Ceux-ci se remirent au travail en ordre dispersé vers la mi-mai, d’autant plus que la tension avec les parents devenait intenable. Parmi les grévistes, le sentiment d’avoir été défait-e-s prédominait. Les plus âgé-e-s prirent leur prépension, les autres jurèrent que c’était bien la dernière fois qu’on les entraînerait dans un tel mouvement. Le retour à l’école se fit avec beaucoup d’amertume… Le rattrapage barémique se concrétisa, par étape annuelle, entre 1998 et 2003.

Pour ma part, je n’ai jamais regretté un seul instant d’avoir participé activement à cette grève défendant une école plus égalitaire, dans une société plus solidaire.


[1] Les représentants venaient des écoles secondaires de La Louvière, Morlanwelz, Binche, Manage, Braine-le- Comte, Soignies.

[2] En plus de celui du Centre, il y avait un collectif à Liège, Charleroi, Mons, Bruxelles et dans le Brabant wallon.

[3] En plus des 15.000 emplois perdus dans l’enseignement au cours des années 80 sous les gouvernements sociaux-chrétiens-libéraux.

[4] Position que ne partagent pas les Jeunes FGTB, très critiques du Pacte. Choix a été fait de ne pas censurer l’auteur de l’article.

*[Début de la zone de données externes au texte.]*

diabetes insipidus
Mus musculus, Alliance of Genome Resources disease annotations

A kidney disease that is characterized by polydipsia and polyuria with a dilute urine having a specific gravity less than 1.010, hypernatremia, and dehydration.

Identifier: DOID:9409
Parent terms: is a pituitary gland disease; is a kidney disease
Child terms with annotated genes: central diabetes insipidus (1); Wolfram syndrome (3); nephrogenic diabetes insipidus (11)
Evidence codes: IEA electronic annotation

Associated genes (11):
- Has2 (hyaluronan synthase 2): marker via orthology, IEA based on Has2 (Rno)
- Prps2 (phosphoribosyl pyrophosphate synthetase 2): implicated via orthology, IEA based on PRS4 (Sce)
- Avp (arginine vasopressin): implicated via orthology, IEA based on AVP (Hsa), Avp (Rno)
- Bglap (bone gamma carboxyglutamate protein): marker via orthology, IEA based on BGLAP (Hsa)
- Aqp2 (aquaporin 2): implicated via orthology, IEA based on Aqp2 (Rno)
- Prps1 (phosphoribosyl pyrophosphate synthetase 1): implicated via orthology, IEA based on PRS4 (Sce)
- Prps1l1 (phosphoribosyl pyrophosphate synthetase 1-like 1): implicated via orthology, IEA based on PRS4 (Sce)
- Bglap3 (bone gamma-carboxyglutamate protein 3): marker via orthology, IEA based on BGLAP (Hsa)
- Gh (growth hormone): marker via orthology, IEA based on GH1 (Hsa)
- Prps1l3 (phosphoribosyl pyrophosphate synthetase 1-like 3): implicated via orthology, IEA based on PRS4 (Sce)
- Bglap2 (bone gamma-carboxyglutamate protein 2): marker via orthology, IEA based on BGLAP (Hsa)

Further genes annotated to more specific terms (13):
- Aqp3 (aquaporin 3)
- Avpr2 (arginine vasopressin receptor 2)
- Cisd2 (CDGSH iron sulfur domain 2)
- Clcnka (chloride channel, voltage-sensitive Ka)
- Grn (granulin)
- mt-Nd1 (NADH dehydrogenase 1, mitochondrial)
- Rnf40 (ring finger protein 40)
- Scnn1a (sodium channel, nonvoltage-gated 1 alpha)
- Sirt1 (sirtuin 1)
- Slc4a4 (solute carrier family 4 (anion exchanger), member 4)
- Stim1 (stromal interaction molecule 1)
- Uox (urate oxidase)
- Wfs1 (wolframin ER transmembrane glycoprotein)
response to testosterone
Homo sapiens, Gene Ontology annotations

Any process that results in a change in state or activity of a cell or an organism (in terms of movement, secretion, enzyme production, gene expression, etc.) as a result of a testosterone stimulus.

Identifier: GO:0033574
Synonyms: response to testosterone stimulus
Parent terms: is a response to lipid; is a response to ketone
Child terms with annotated genes: cellular response to testosterone stimulus (6)
Aspect: biological process
Evidence codes: IEA electronic annotation; ISS sequence or structural similarity; NAS non-traceable author statement

Genes annotated directly (4):
- NKX3-1 (NK3 homeobox 1): involved in, ISS; IEA
- PARK7 (Parkinsonism associated deglycase): involved in, NAS PMID:12612053
- AR (androgen receptor): involved in, NAS PMID:12612053; IEA
- EFCAB6 (EF-hand calcium binding domain 6): involved in, NAS PMID:12612053

Genes annotated directly: involved in, IEA (31):
- AVP (arginine vasopressin)
- BGLAP (bone gamma-carboxyglutamate protein)
- CA9 (carbonic anhydrase 9)
- CAD (carbamoyl-phosphate synthetase 2, aspartate transcarbamylase, and dihydroorotase)
- CALR (calreticulin)
- CBL (Cbl proto-oncogene)
- CFLAR (CASP8 and FADD like apoptosis regulator)
- DUSP1 (dual specificity phosphatase 1)
- EDN1 (endothelin 1)
- EPO (erythropoietin)
- FOXP1 (forkhead box P1)
- GBA1 (glucosylceramidase beta 1)
- GNRH1 (gonadotropin releasing hormone 1)
- GPI (glucose-6-phosphate isomerase)
- HMGCS2 (3-hydroxy-3-methylglutaryl-CoA synthase 2)
- HOXA10 (homeobox A10)
- HOXA11 (homeobox A11)
- HOXA13 (homeobox A13)
- HOXA9 (homeobox A9)
- HOXB13 (homeobox B13)
- HOXD13 (homeobox D13)
- MSTN (myostatin)
- NASP (nuclear autoantigenic sperm protein)
- PLN (phospholamban)
- PSPH (phosphoserine phosphatase)
- SRD5A1 (steroid 5 alpha-reductase 1)
- SRD5A2 (steroid 5 alpha-reductase 2)
- TBXA2R (thromboxane A2 receptor)
- THBS1 (thrombospondin 1)
- TSPO (translocator protein)
- XRN1 (5'-3' exoribonuclease 1)

Complexes and other annotated entities (1):
- AR-EFCAB6-PARK7 androgen regulating complex: involved in, NAS PMID:12612053

Further genes annotated to more specific terms (4):
ELK1, SPP1, NCOA4, NCF1
# ZNF107 (zinc finger protein 107)

Organism: Homo sapiens
Source: ChEA3, ARCHS4 co-expression library
Content: the 300 genes whose expression follows the factor's most closely across public RNA-seq samples

Co-expressed genes (300):
HELLS ZNF92 TMPO ALDH7A1P3 N4BP2 BLK NIBAN3 PAX5 BRCA2 TMEM131L FAM111B TERF1 SRSF10 RIF1 ZNF808 RUBCNL HMGB1 ATAD5 GEN1 NUCB1 BLM DNA2 CD151 L1TD1 SDF4
FCRLA IRAG2 ZGRF1 ZNF253 MMS22L BCLAF1 TFDP2 CDC42BPB SMG1 RHOC FCRL1 MSH6 ZNF100 SINHCAF ICE2 LEF1 SRSF3 G3BP1 TOPBP1 DCP2 MSH2 UHRF1 KIF11 NIBAN2 FCRL5
CD19 CBX5 ZNF207 DVL1 ZNF431 HNRNPH1 KIF20B MGAT4B GIPC1 CAPNS1 CTDSPL2 CRIPTO TMED9 TSPAN4 POLR3G NUP50 DAB2IP BCL2 CD79A FUBP1 MAP7D1 ATP6V0C CD81 U2SURP IKZF1
TTF2 USP44 SMC6 STIL NFE2L1 RRAS CLTB GRINA ZNF480 CD79B ZNF93 NASP TRA2B KIF1C ZNF680 TIMP2 LAMB2 CHD1 RAB11FIP5 PDE7A DBF4 PLOD1 P4HB ZNF850 LAMP1
ZNF358 GINS1 MYO1C MPTX1 WDHD1 IKZF2 CPSF2 OR2V2 TCERG1 ZNF736 EIF4E CYB5R3 CCDC14 CENPU ARID1B ATM MXRA7 GNA11 TMEM184B CHEK1 PRPF40A MCM10 HNRNPU PLXNB2 ARID2
PAICS NANOG MPHOSPH9 RAB5C SF3B1 CAVIN1 JMJD1C KIF15 DNAJC5 ZNF43 HNRNPA1 CREB1 APP ATP2A3 OR4T1P MAP3K1 RALGPS2 AASS TOLLIP SMCHD1 MIS18BP1 ZNF678 LBR MDM4 ZNF121
MCM8 RESF1 QSER1 PRKACA SLC16A1 EHD2 XRCC2 SRP9 PDLIM7 TAX1BP3 BCL2L2 ASPM TPR BCAR1 FCRL2 ZFP42 SRSF6 CEP170B CTIF CDC42EP1 RTL8C DCAF16 BPTF ANP32E ZNF681
SYDE2 VRK1 PSIP1 MGA AEBP2 DNAJB2 POLQ AP2S1 RAB1B TIGD1 ALG10B PPP6R3 PHIP HAUS1 SORBS3 TSPAN9 GPC1 ACTN1 BARD1 BSG SKA3 MYB ZBTB44 CLSTN1 TRIM59
CNTRL CIITA RCSD1 MRPL42 SHPRH PIP5K1C MTCO1P29 NAE1 USP34 BUB1B VASH2 SLC16A3 ACADVL SLC38A1 CNOT12 ESCO1 ZNF101 SMC4 NUDT21 CRTAP XRCC5 TMX1 UBR5 FKBP10 CDCA7L
CSRP1 TOM1L2 AP2M1 SMG1P1 PTPA MAP4 PHC3 ZNF708 ZCCHC7 PCM1 NHERF2 VPS13B E2F5 SLC12A4 E2F8 MYDGF RO60 NBL1 TRIM8 CCDC138 DMTF1 ATP6AP1 MDN1 FAM76A ZNF675
GPX4 CLEC17A FLOT1 NDST1 DTL REV3L GVINP1 BRWD1 AQR STRBP ZBTB47 NAA15 ZNF254 PPAT SKIL SKA1 PINK1 HELB ZBTB37 STK4 NUFIP2 TMBIM1 JADE1 TPD52L2 TRBV6-6
CAPN2 QTRT2 VAT1 ITGB5 GPBP1 HAUS6 MTCH1 SMC2 CALM3 MINK1 KANSL1 MGLL BRIP1 INF2 ZNF724 PUS7L NUP155 ANKRD18CP XPO1 CPSF6 SUV39H2 PLK4 SYDE1 KMT2C SH3GL1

[5] Il n’y a pas d’alternative aux mesures d’austérité, à la disparition progressive des services publics et de la sécurité sociale

[6] Voir en annexe, les circonstances et le déroulement du 1er mai à La Louvière

[7] Appelées disponibilités préalables à la retraite

[8] Pour la CGSP, la fonction d’enseignant-e doit être une fonction unique avec des spécificités selon l’âge des apprenant-e-s, demandant une même formation de longue durée, entraînant un barème semblable pour tous. Voir, en ce sens, les positions de Congrès sur la formation initiale des enseignants.

4 pensées sur “La grève des enseignant·e·s de 1996 : souvenirs, bilan et perspectives

  1. André LACROIX Répondre

    Merci pour cette excellente analyse et ce rappel d’un autre temps.
    Un quart de siècle plus tard, les combats ont changé de nature : bravo aux enseignants et aux syndicalistes d’aujourd’hui confrontés à de nouveaux et redoutables défis.

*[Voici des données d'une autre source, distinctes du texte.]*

Myxofibrosarcoma
Homo sapiens, Harmonizome dataset DISEASES Text-mining Gene-Disease Association Evidence Scores 2025

Set type: disease
Association: gene-disease associations from automated text-mining of biomedical literature
Measurement: association by text-mining

Genes (247):
CREB3L2, CREB3L1, MUC4, FUS, EWSR1, CD34, MDM2, CD99L2, CD99, SSX2, TLE1, CDK4, CALD1, STAT6, ITGA10, NAB2, MYOG, KIT, SSX1, SOX10, SMARCB1, TP53, CD68, PDGFRA, MYOD1,
NF1, CD109, VGLL3, ANO1, NCOA2, CDKN2A, SS18, ATRX, CCNB3, CD274, NR4A3, ASS1, PAX3, TFE3, HMGA2, CTAG1B, PECAM1, ALK, SATB2, NTRK3, WWTR1, CTNNB1, PDGFB, FRS2, USP6,
CAMTA1, PRDM10, CREB3L4, YAP1, ZC3H7B, FOXO1, TSPAN31, BCL2, WT1, RICTOR, SKP2, PIK3CA, ASPSCR1, CALB2, GNAS, PAX7, MTOR, AMACR, HEATR3, ETV6, PDGFRB, PLAG1, COL1A1, CREB3L3, MAGEA4,
GID4, EGFR, TFCP2, CTLA4, CDKN2B, CD8A, CD163, NKX2-2, VGLL2, AKT1, PTEN, YEATS4, DUX4, PHF1, CCND1, BRAF, PDCD1, NTRK1, IRF2BP2, CD248, KDR, MYC, PPP1R36, PATZ1, ERBB2,
CDK6, SUZ12, ZNF780A, CLDN7, HEY1, PIK3CG, TIMCC, PIK3CB, PRAME, SSX4B, USP31, PIK3CD, CCDC184, KMT2A, SSX2B, SSX4, DCBLD2, IGF1R, LAG3, MEAF6, NFATC2, CLDN1, PSME1, ENO2, HAVCR2,
KRAS, TGFB1, TERT, MAGEA3, H3-3B, ZNF286A, MTAP, PXDN, NCAM1, ADGRG2, CSF1R, PXDNL, ETV1, ATF1, RET, SIRAL1, NPM3, PTPRB, CD4, NUTM2B, CD47, ZNF444, MME, PTPRC, ROS1,
CHSY1, KRT5, IDO1, SYP, SNRPG, NRAS, SIRPA, H3C12, ETV4, DBF4B, GFAP, JAZF1, CREB1, TNFRSF8, SMARCA4, LMNA, EZH2, H3C13, PGM1, H3-4, H3-5, PARP1, PRELP, FOSB, KMT2D,
CREB3, RANBP2, LRRC15, TGFBR3, ATM, MITF, YWHAE, AXL, SLC1A6, RSF1, ZNF558, CCNE1, ZNF395, ACTB, NF2, CREM, NUTM1, ESR1, KRT7, CNTNAP3B, EP400, TSC2, HDLBP, PCDH9, MDM4,
CHMP2B, FOS, EZR, FGFR3, COL6A3, CD44, HIF1A, FOXP3, FGFR1, PAX8, PGR, SLC2A1, RRBP1, VWC2, VIM, IDH1, CDX1, JUN, HLA-A, TP63, MBTPS1, HDAC9, GLI1, RB1, CKS1B,
IFNG, CD276, FLT1, CD24, IDH2, PRKAR1A, CLTC, TOM1L2, BRCA2, OGA, STAT3, HMMR, IGF2, CEBPA, MET, GAPDH, ERG, MCM4, MYOCD, RCBTB1, DAXX, POTEF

    • Yves Herlemont Répondre

      Merci Camarade, heureux de vous savoir toujours attentif à l’actualité syndicale

    • Yves Herlemont Répondre

      Merci Camarade ! Je constate avec bonheur que vous suivez toujours l’actualité syndicale. Bien fraternellement.

  2. un enseignant Répondre

    (Presque) jeune enseignant, je lis avec intérêt votre compte rendu personnel des grèves (mythiques) de 1996.

    Je comprends mieux la soumission actuelle des enseignants à toutes les réformes (Pacte d’Excellence en tête, évaluation par unité d’acquis d’apprentissage,…), leur absence totale d’engagement politique, leur frilosité à l’égard de toute forme de contestation globale ou sectorielle.

    Je comprends mieux l’horreur que constituent les centrales syndicales enseignantes (CGSP-enseignement bruxelles) : bureau trusté par des permanents animés uniquement par des intérêts au mieux corporatistes, au pire représentatifs uniquement de la coterie qu’ils constituent, vieilles obsessions ridicules (école libre/officielle/subventionnée) au regard des enjeux contemporains . Bureau qui n’hésite pas à aller à l’encontre des décisions exprimées en AG.

    Merci d’évoquer ces moments historiques désormais clairement révolus.